Streaming
The Agents SDK can deliver output from the model and other execution steps incrementally. Streaming keeps your UI responsive and avoids waiting for the entire final result before updating the user.
Enabling streaming
Section titled “Enabling streaming”Pass a { stream: true }
option to Runner.run()
to obtain a streaming
object rather than a full result:
import { Agent, run } from '@openai/agents';
const agent = new Agent({ name: 'Storyteller', instructions: 'You are a storyteller. You will be given a topic and you will tell a story about it.',});
const result = await run(agent, 'Tell me a story about a cat.', { stream: true,});
When streaming is enabled the returned stream
implements the
AsyncIterable
interface. Each yielded event is an object describing
what happened within the run. Most applications only want the model’s
text though, so the stream provides helpers.
Get the text output
Section titled “Get the text output”Call stream.toTextStream()

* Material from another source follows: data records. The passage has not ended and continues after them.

MNXR180621: R_Bc22

Reaction: L-histidine (MNXM1107769) = L-Histidine_biomass (MNXM527770)
Not balanced or not checked.
Compounds:
- L-histidine (MNXM1107769; chebi:57595), C6H9N3O2, charge 0, SMILES [NH3+][C@@H](CC1=CNC=N1)C(=O)[O-]
- L-Histidine_biomass (MNXM527770; seedM:cpd29806)

The same reaction in each source database:
- ModelSEED rxn34289 (R_Bc22): L-Histidine = L-Histidine_biomass
RHEA:87955: silybin + ATP + H2O = silybin A 7-O-phosphate + AMP + phosphate + 2 H(+)

Left side:
- silybin [silibinin]: CHEBI:9144; formula C25H22O10, charge 0
- ATP [ATP(4−)]: CHEBI:30616; formula C10H12N5O13P3, charge -4; SMILES Nc1ncnc2c1ncn2[C@@H]1O[C@H](COP(=O)([O-])OP(=O)([O-])OP(=O)([O-])[O-])[C@@H](O)[C@H]1O
- H2O [water]: CHEBI:15377; formula H2O, charge 0; SMILES O
Right side:
- silybin A 7-O-phosphate [silybin A 7-O-phosphate(2−)]: CHEBI:747518; formula C25H21O13P, charge -2
- AMP [adenosine 5'-monophosphate(2−)]: CHEBI:456215; formula C10H12N5O7P, charge -2; SMILES Nc1ncnc2c1ncn2[C@@H]1O[C@H](COP(=O)([O-])[O-])[C@@H](O)[C@H]1O
- phosphate [hydrogenphosphate]: CHEBI:43474; formula HO4P, charge -2; SMILES O=P([O-])([O-])O
- 2 x H(+) [hydron]: CHEBI:15378; formula H, charge 1; SMILES [H+]
Status: approved, chemically balanced.
Comment: Published in: Hsu, C., Tsai, H.Y., Chen, S.D., Chang, C.F. and Su, N.W. Molecular insights into a promiscuous dikinase catalyzing monophosphorylation of structurally diverse natural polyphenols. ACS Catalysis 15 (2025) 13179–13191. DOI:10.1021/acscatal.5c03147

Literature: PMID:36084586
EC 1.1.1.402: D-erythritol 1-phosphate dehydrogenase

Reaction catalysed:
- D-erythritol 1-phosphate + NADP(+) = D-erythrulose 1-phosphate + NADPH + H(+)
Comments:
- The enzyme, characterized from the pathogenic bacterium Brucella abortus, which causes brucellosis in livestock, participates in erythritol catabolism.
Class: Oxidoreductases (EC 1.-.-.-) > Acting on the CH-OH group of donors (EC 1.1.-.-) > With NAD(+) or NADP(+) as acceptor (EC 1.1.1.-)
Rhea reactions: D-erythritol 1-phosphate + NADP(+) = D-erythrulose 1-phosphate + NADPH + H(+) (RHEA:49620)
Cofactors recorded on its proteins: FAD (1)
Pathways recorded on its proteins:
- Carbohydrate metabolism; erythritol degradation (1)

Swiss-Prot proteins (1 in 1 organisms):
- Brucella abortus (strain 2308): eryB (Q2YIQ2)
Regulon: SdaR regulon
Species: Vibrio parahaemolyticus RIMD 2210633
Database: RegPrecise 3
Biological process: Glycerate utilization
Effector: D-glycerate
Regulator family: SdaR
Regulator locus tag: VPA0115
Regulog: SdaR - Vibrionales
Regulator type: Transcription factor
Regulation mode: activator
Size: 2 genes in 1 operons
Method: comparative genomics reconstruction; positions are relative to the first gene's start codon

Regulated operons:
- grtP-garK. Site: TATTGTGCATTTGCACAATA at -158 (score 6.8). Genes: grtP (VPA0116): D-glycerate transporter, GntP family; garK (VPA0117): Glycerate kinase (EC 2.7.1.31).
- tetramethylpyrazine inhibits the reaction [the compound results in increased positive regulation of cytolysis], in Human Umbilical Vein Endothelial Cells (PMID 32135237)
- Arginine inhibits the reaction [the compound results in increased positive regulation of mitochondrial membrane permeability involved in apoptotic process], in Human Umbilical Vein Endothelial Cells (PMID 32135237)
- Cyclosporine inhibits the reaction [the compound results in increased positive regulation of mitochondrial membrane permeability involved in apoptotic process], in Human Umbilical Vein Endothelial Cells (PMID 32135237)
- DDAH2 promotes the reaction [tetramethylpyrazine inhibits the reaction [the compound results in increased positive regulation of mitochondrial membrane permeability involved in apoptotic process]], in Human Umbilical Vein Endothelial Cells (PMID 32135237)
- Edaravone inhibits the reaction [the compound results in increased positive regulation of mitochondrial membrane permeability involved in apoptotic process], in Human Umbilical Vein Endothelial Cells (PMID 32135237)
- the compound results in increased positive regulation of mitochondrial membrane permeability involved in apoptotic process, in Human Umbilical Vein Endothelial Cells (PMID 32135237)
- tetramethylpyrazine inhibits the reaction [the compound results in increased positive regulation of mitochondrial membrane permeability involved in apoptotic process], in Human Umbilical Vein Endothelial Cells (PMID 32135237)
- Arginine inhibits the reaction [the compound results in increased positive regulation of reactive oxygen species biosynthetic process], in Human Umbilical Vein Endothelial Cells (PMID 32135237)
- Cyclosporine inhibits the reaction [the compound results in increased positive regulation of reactive oxygen species biosynthetic process], in Human Umbilical Vein Endothelial Cells (PMID 32135237)
- Edaravone inhibits the reaction [the compound results in increased positive regulation of reactive oxygen species biosynthetic process], in Human Umbilical Vein Endothelial Cells (PMID 32135237)
- the compound results in increased positive regulation of reactive oxygen species biosynthetic process, in Human Umbilical Vein Endothelial Cells (PMID 32135237)
- tetramethylpyrazine inhibits the reaction [the compound results in increased positive regulation of reactive oxygen species biosynthetic process], in Human Umbilical Vein Endothelial Cells (PMID 32135237)
- astragaloside A inhibits the reaction [[[the compound results in increased abundance of Iron] which affects protein import into nucleus] which results in increased import of RELA protein], in Retinal Pigment Epithelium, Cell Line (PMID 33285147)
- Deferiprone inhibits the reaction [[[the compound results in increased abundance of Iron] which affects protein import into nucleus] which results in increased import of RELA protein], in Retinal Pigment Epithelium, Cell Line (PMID 33285147)
- [the compound results in increased abundance of Iron] which affects protein import into nucleus, in Retinal Pigment Epithelium, Cell Line (PMID 33285147)
- [[the compound results in increased abundance of Iron] which affects protein import into nucleus] which results in increased import of RELA protein, in Retinal Pigment Epithelium, Cell Line (PMID 33285147)
- SB 203580 inhibits the reaction [[[the compound results in increased abundance of Iron] which affects protein import into nucleus] which results in increased import of RELA protein], in Retinal Pigment Epithelium, Cell Line (PMID 33285147)
- U 0126 inhibits the reaction [[[the compound results in increased abundance of Iron] which affects protein import into nucleus] which results in increased import of RELA protein], in Retinal Pigment Epithelium, Cell Line (PMID 33285147)

Compound: Iron-Dextran Complex (MeSH D007505)
- CBL: symbol qual_CBL; KEGG hsa:23624; KEGG hsa:867; KEGG hsa:868; GeneID 23624; GeneID 867; GeneID 868; OMIM:608453; OMIM:165360. Original Kegg Entry Description for “CBLC, CBL-3, CBL-SL, RNF57”: Cas-Br-M (murine) ecotropic retroviral transforming sequence c Description for “CBL, C-CBL, CBL2, NSLL, RNF55”: Cas-Br-M (murine) ecotropic retroviral transforming sequence Description for “CBLB, Cbl-b, DKFZp686J10223, DKFZp779A0729, DKFZp779F1443, FLJ36865, FLJ41152, RNF56”: Cas-Br-M (murine) ecotropic retroviral transforming sequence b
- IRS: symbol qual_IRS; KEGG hsa:3667; KEGG hsa:8471; KEGG hsa:8660; GeneID 3667; GeneID 8471; GeneID 8660; OMIM:147545; OMIM:603510. Original Kegg Entry Description for “IRS1, HIRS-1”: insulin receptor substrate 1 Description for “IRS4, IRS-4, PY160”: insulin receptor substrate 4 Description for “IRS2, IRS-2”: insulin receptor substrate 2
- Phosphatidylinositol-3,4,5-trisphosphate: symbol qual_Phosphatidylinositol345trisphosphate; KEGG C05981; CHEBI:16618. Original Kegg Entry 1,2-Diacyl-sn-glycero-3-phospho-(1'-myo-inositol-3',4',5'-bisphosphate) All given names: Phosphatidylinositol-3,4,5-trisphosphate 1-Phosphatidyl-1D-myo-inositol 3,4,5-trisphosphate 1,2-Diacyl-sn-glycero-3-phospho-(1'-myo-inositol-3',4',5'-bisphosphate) Formula: C11H20O22P4R2
- FLOT: symbol qual_FLOT; KEGG hsa:10211; KEGG hsa:2319; GeneID 10211; GeneID 2319; OMIM:606998; OMIM:131560; Ensembl ENSG00000137312; Ensembl ENSG00000132589. Original Kegg Entry Description for “FLOT1”: flotillin 1 Description for “FLOT2, ECS-1, ECS1, ESA, ESA1, M17S1”: flotillin 2
- Fatty acid biosynthesis: symbol qual_Fatty_acid_biosynthesis; KEGG hsa00061. Original Kegg Entry Fatty acid biosynthesis - Homo sapiens (human)
- Glycolysis / Gluconeogenesis: symbol qual_Glycolysis__Gluconeogenesis; KEGG hsa00010; GO:0006096; GO:0006094. Original Kegg Entry Glycolysis / Gluconeogenesis - Homo sapiens (human)
- Starch and sucrose metabolism: symbol qual_Starch_and_sucrose_metabolism; KEGG hsa00500; GO:0005982; GO:0005985. Original Kegg Entry Starch and sucrose metabolism - Homo sapiens (human)
- Apoptosis: symbol qual_Apoptosis; KEGG hsa04210; GO:0006915. Original Kegg Entry Apoptosis - Homo sapiens (human)
- MAPK signaling pathway: symbol qual_MAPK_signaling_pathway; KEGG hsa04010. Original Kegg Entry MAPK signaling pathway - Homo sapiens (human)
- Phosphatidylinositol signaling system: symbol qual_Phosphatidylinositol_signaling_system; KEGG hsa04070. Original Kegg Entry Phosphatidylinositol signaling system - Homo sapiens (human)
- undefined: symbol qual_undefined; KEGG hsa:7248; KEGG hsa:7249. Original Kegg Entry This species is a group, consisting of 2 components: TSC1 TSC2
# NELFE (negative elongation factor complex member E)

Organism: Homo sapiens
Source: CollecTRI2
Regulator class: candidate transcription cofactor
Content: signed links from curated resources and from text mining of abstracts (ExTRI2); counts in brackets are statements of an increase or a decrease

Activated targets (7):
- PRL (prolactin): ExTRI2; PMID 30332301
- CSNK2B (casein kinase 2 beta): ExTRI2; PMID 33526068
- MYC (MYC proto-oncogene, bHLH transcription factor): ExTRI2; PMID 30833661
- NR3C1 (nuclear receptor subfamily 3 group C member 1): ExTRI2; PMID 26504077
- IGFBP1 (insulin like growth factor binding protein 1): ExTRI2; PMID 30332301
- CTNNB1 (catenin beta 1): ExTRI2; PMID 31638184
- HSPA4 (heat shock protein family A (Hsp70) member 4): ExTRI2; PMID 31026237

Repressed targets (3):
- CCN2 (cellular communication network factor 2): ExTRI2; PMID 35041643
- CXCL8 (C-X-C motif chemokine ligand 8): ExTRI2; PMID 26340924
- NDRG2 (NDRG family member 2): ExTRI2 (0 up, 2 down); PMID 31638184

Targets with no sign in the literature, given a positive sign by the database's default rules (3):
- E2F2 (E2F transcription factor 2): ExTRI2; PMID 34295816
- GPX3 (glutathione peroxidase 3): ExTRI2; PMID 25825477
- KAT2B (lysine acetyltransferase 2B): ExTRI2; PMID 37117180
SLP-76-PLC-gamma-1-VAV complex, alpha-TCR stimulated

Organism: Homo sapiens

Subunits:
Lymphocyte cytosolic protein 2 (LCP2, UniProt Q13094)
1-phosphatidylinositol 4,5-bisphosphate phosphodiesterase gamma-1 (PLCG1, UniProt P19174), EC 3.1.4.11. Mediates the production of the second messenger molecules diacylglycerol (DAG) and inositol 1,4,5-trisphosphate (IP3). Plays an important role in the regulation of intracellular signaling cascades. Becomes activated in response to ligand-mediated activation of receptor-type tyrosine kinases, such as PDGFRA, PDGFRB, FGFR1, FGFR2, FGFR3 and FGFR4. Plays a role in actin reorganization and cell migration.
Proto-oncogene vav (VAV1, UniProt P15498). Couples tyrosine kinase signals with the activation of the Rho/Rac GTPases, thus leading to cell differentiation and/or proliferation.
Relations of Homo sapiens CUL5 in PhosphoSitePlus, through Pathway Commons

CUL5 has its phosphorylation controlled by PRKACA [PMID 10898738, 12917106, 19917606, 21635549].
ibuprofen acyl glucuronide
Homo sapiens, Comparative Toxicogenomics Database, MeSH C081281

Ibuprofen acyl glucuronide results in increased expression of mRNA:
- IL1A (PMID 26528891)

Effects on cell and tissue processes:
- ibuprofen acyl glucuronide results in increased protein modification process, in Microsomes, Liver (PMID 26528891)
Eph signaling regulates mitotic spindle orientation: working model
Eph signaling in mitotic spindle orientation: what´s your angle here?. Maribel Franco, et al. Cell Cycle. 2019;18(20):2590-2597. PMC6773237, F3

Eph signaling regulates mitotic spindle orientation: working model. Both a reverse and a forward Eph signaling would be operating between neuroepithelial cells in the Drosophila optic lobe. A forward signaling activates Rok/ROCK, which (1) inhibits PI3K-Akt1 signaling pathway and hence proliferation and (2) phosphorylates and activates myosin II Sqh/RLC. A reverse signaling at the level of SA activates aPKC, which fully activate P-Sqh/P-RLC and this, in turn, impacts on spindle orientation by contributing to the correct cortical localization of intrinsic cue regulators, such as Cno/Afadin, Dlg1, and Mud/NuMA. SA: SubApical region; AJs: Adherens Junctions; BL: Basolateral region. (Adapted from Franco and Carmena, 2019).

Possible Drosophila melanogaster genes, matched automatically to the figure's text: Ne, SA1, sa, Eph, Ephrin, aPKC, cno, sqh, dlg1, mud, Bl, Rok, Rho1
One subsystem of OptFlux repository model iCyn731, a genome-scale metabolic model of an organism that the file does not name: 1 reaction and 1 gene.
The model file names no subsystems; reactions are grouped by the subsystem or pathway that their identifiers have in BiGG, VMH, KEGG or MetaCyc.

1. Estrone 3-sulfate sulfohydrolase, EC 3.1.6.1
   H2O + Estrone 3-sulfate => H+ + Sulfate + Estrone  (cytosol)
   Genes: Cyan7425_2475

Subsystem: Steroid hormone biosynthesis
A KEGG ortholog group

Functional classification
* KEGG Orthology (KO) > Brite Hierarchies > Protein families: signaling and cellular processes > Cytoskeleton proteins
* Cytoskeleton proteins > Eukaryotic cytoskeleton proteins > Microtubules > Tubulin-binding proteins > Others

The ortholog described above: protein SPIRAL1 and related proteins
KEGG ortholog K18635
Symbol: SPR1

Genes in model organisms
* Arabidopsis thaliana (thale cress): SP1L1, SP1L2, SPR1, SP1L3, SP1L5, SP1L4
* Oryza sativa japonica (Japanese rice): 136356138, OsJ_34517, OsJ_36193, OsJ_11276

References
* Sedbrook JC et al. The Arabidopsis sku6/spiral1 gene encodes a plus end-localized microtubule-interacting protein involved in directional cell expansion. Plant Cell 16:1506-20 (2004) PMID:15155883
Iminodiacetate
KEGG compound C19911

Properties
Formula: C4H7NO4
Exact mass: 133.0375
Mol weight: 133.1027

Reactions
Nitrilotriacetic acid + Reduced FMN + Oxygen <=> Iminodiacetate + Glyoxylate + FMN + H2O (R09798, EC 1.14.14.10)

Cross-references
PubChem: 135626377
PDB-CCD: SQ6[PDBj]
Pathway figure: Model for Grhl2 function in coordinating differentiation and morphogenesis of airway epithelium
Paper: GRHL2 coordinates regeneration of a polarized mucociliary epithelium from basal stem cells. Xia Gao, et al. J Cell Biol. 2015 Nov 9;211(3):669-682. PMC4639861, F9
Possible Homo sapiens genes, matched automatically to the figure's text: GRHL2, NOTCH3, SMAGP, ZNF750, MYB, MCIDAS, RFX2, FOXJ1

Caption: Model for Grhl2 function in coordinating differentiation and morphogenesis of airway epithelium. Krt5+ Trp63+ BCs of the pseudostratified mucociliary epithelium both self-renew and give rise to both Foxj1+ ciliated and secretory cells. This differentiation involves notch signaling and is thought to proceed via Trp63+ progenitors committed to either lineage pathway (yellow or blue nuclei; ; ; ). As progenitors and their descendants integrate into the epithelium, they acquire apical–basal polarity and apical–junctional complexes mediating barrier function. We propose that Grhl2 coordinates these changes by acting through multiple downstream effectors, including direct Grhl2 target genes indicated by asterisks.
MNXR133809: D-amino-acid oxidase

Reaction: 2-oxoglutaramate (MNXM1091725) + NH4(+) (MNXM729302) + H2O2 (MNXM732620) = D-glutamine (MNXM1819) + O2 (MNXM735438) + H2O (WATER)
Mass and charge balanced.
Compounds:
- 2-oxoglutaramate (MNXM1091725; chebi:16769), C5H6NO4, charge -1, SMILES NC(=O)CCC(=O)C(=O)[O-]
- NH4(+) (MNXM729302; chebi:28938), H4N, charge 1, SMILES [H][N+]([H])([H])[H]
- H2O2 (MNXM732620; chebi:16240), H2O2, charge 0, SMILES [H]OO[H]
- D-glutamine (MNXM1819; chebi:58000), C5H10N2O3, charge 0, SMILES NC(=O)CC[C@@H]([NH3+])C(=O)[O-]
- O2 (MNXM735438; chebi:15379), O2, charge 0, SMILES O=O
- H2O (WATER; mnx:WATER), H2O, charge 0, SMILES [H]O[H]
EC numbers: 1.4.3.3 (D-amino-acid oxidase)

The same reaction in each source database:
- Rhea 78215: D-glutamine + O2 + H2O = 2-oxoglutaramate + H2O2 + NH4(+)
- SABIO-RK 9572: H2O + O2 + D-Glutamine = NH3 + H2O2 + 2-Oxoglutaramate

to obtain a stream of the emitted text.
When compatibleWithNodeStreams
is true
the return value is a regular
Node.js Readable
. We can pipe it directly into process.stdout
or
another destination.
import { Agent, run } from '@openai/agents';
const agent = new Agent({ name: 'Storyteller', instructions: 'You are a storyteller. You will be given a topic and you will tell a story about it.',});
const result = await run(agent, 'Tell me a story about a cat.', { stream: true,});
result .toTextStream({ compatibleWithNodeStreams: true, }) .pipe(process.stdout);
The promise stream.completed
resolves once the run and all pending
callbacks are completed. Always await it if you want to ensure there is
no more output.
Listen to all events
Section titled “Listen to all events”You can use a for await
loop to inspect each event as it arrives.
Useful information includes low level model events, any agent switches
and SDK specific run information:
import { Agent, run } from '@openai/agents';
const agent = new Agent({ name: 'Storyteller', instructions: 'You are a storyteller. You will be given a topic and you will tell a story about it.',});
const result = await run(agent, 'Tell me a story about a cat.', { stream: true,});
for await (const event of result) { // these are the raw events from the model if (event.type === 'raw_model_stream_event') { console.log(`${event.type} %o`, event.data); } // agent updated events if (event.type == 'agent_updated_stream_event') { console.log(`${event.type} %s`, event.agent.name); } // Agent SDK specific events if (event.type === 'run_item_stream_event') { console.log(`${event.type} %o`, event.item); }}
See the streamed example for a fully worked script that prints both the plain text stream and the raw event stream.
Human in the loop while streaming
Section titled “Human in the loop while streaming”Streaming is compatible with handoffs that pause execution (for example
when a tool requires approval). The interruption
field on the stream
object exposes the interruptions, and you can continue execution by
calling state.approve()
or state.reject()
for each of them.
Executing again with { stream: true }
resumes streaming output.
import { Agent, run } from '@openai/agents';
const agent = new Agent({ name: 'Storyteller', instructions: 'You are a storyteller. You will be given a topic and you will tell a story about it.',});
let stream = await run( agent, 'What is the weather in San Francisco and Oakland?', { stream: true },);stream.toTextStream({ compatibleWithNodeStreams: true }).pipe(process.stdout);await stream.completed;
while (stream.interruptions?.length) { console.log( 'Human-in-the-loop: approval required for the following tool calls:', ); const state = stream.state; for (const interruption of stream.interruptions) { const ok = await confirm( `Agent ${interruption.agent.name} would like to use the tool ${interruption.rawItem.name} with "${interruption.rawItem.arguments}". Do you approve?`, ); if (ok) { state.approve(interruption); } else { state.reject(interruption); } }
// Resume execution with streaming output stream = await run(agent, state, { stream: true }); const textStream = stream.toTextStream({ compatibleWithNodeStreams: true }); textStream.pipe(process.stdout); await stream.completed;}
A fuller example that interacts with the user is
human-in-the-loop-stream.ts
.
- Remember to wait for
stream.completed
before exiting to ensure all output has been flushed. - The initial
{ stream: true }
option only applies to the call where it is provided. If you re-run with aRunState
you must specify the option again. - If your application only cares about the textual result prefer
toTextStream()
to avoid dealing with individual event objects.
With streaming and the event system you can integrate an agent into a chat interface, terminal application or any place where users benefit from incremental updates.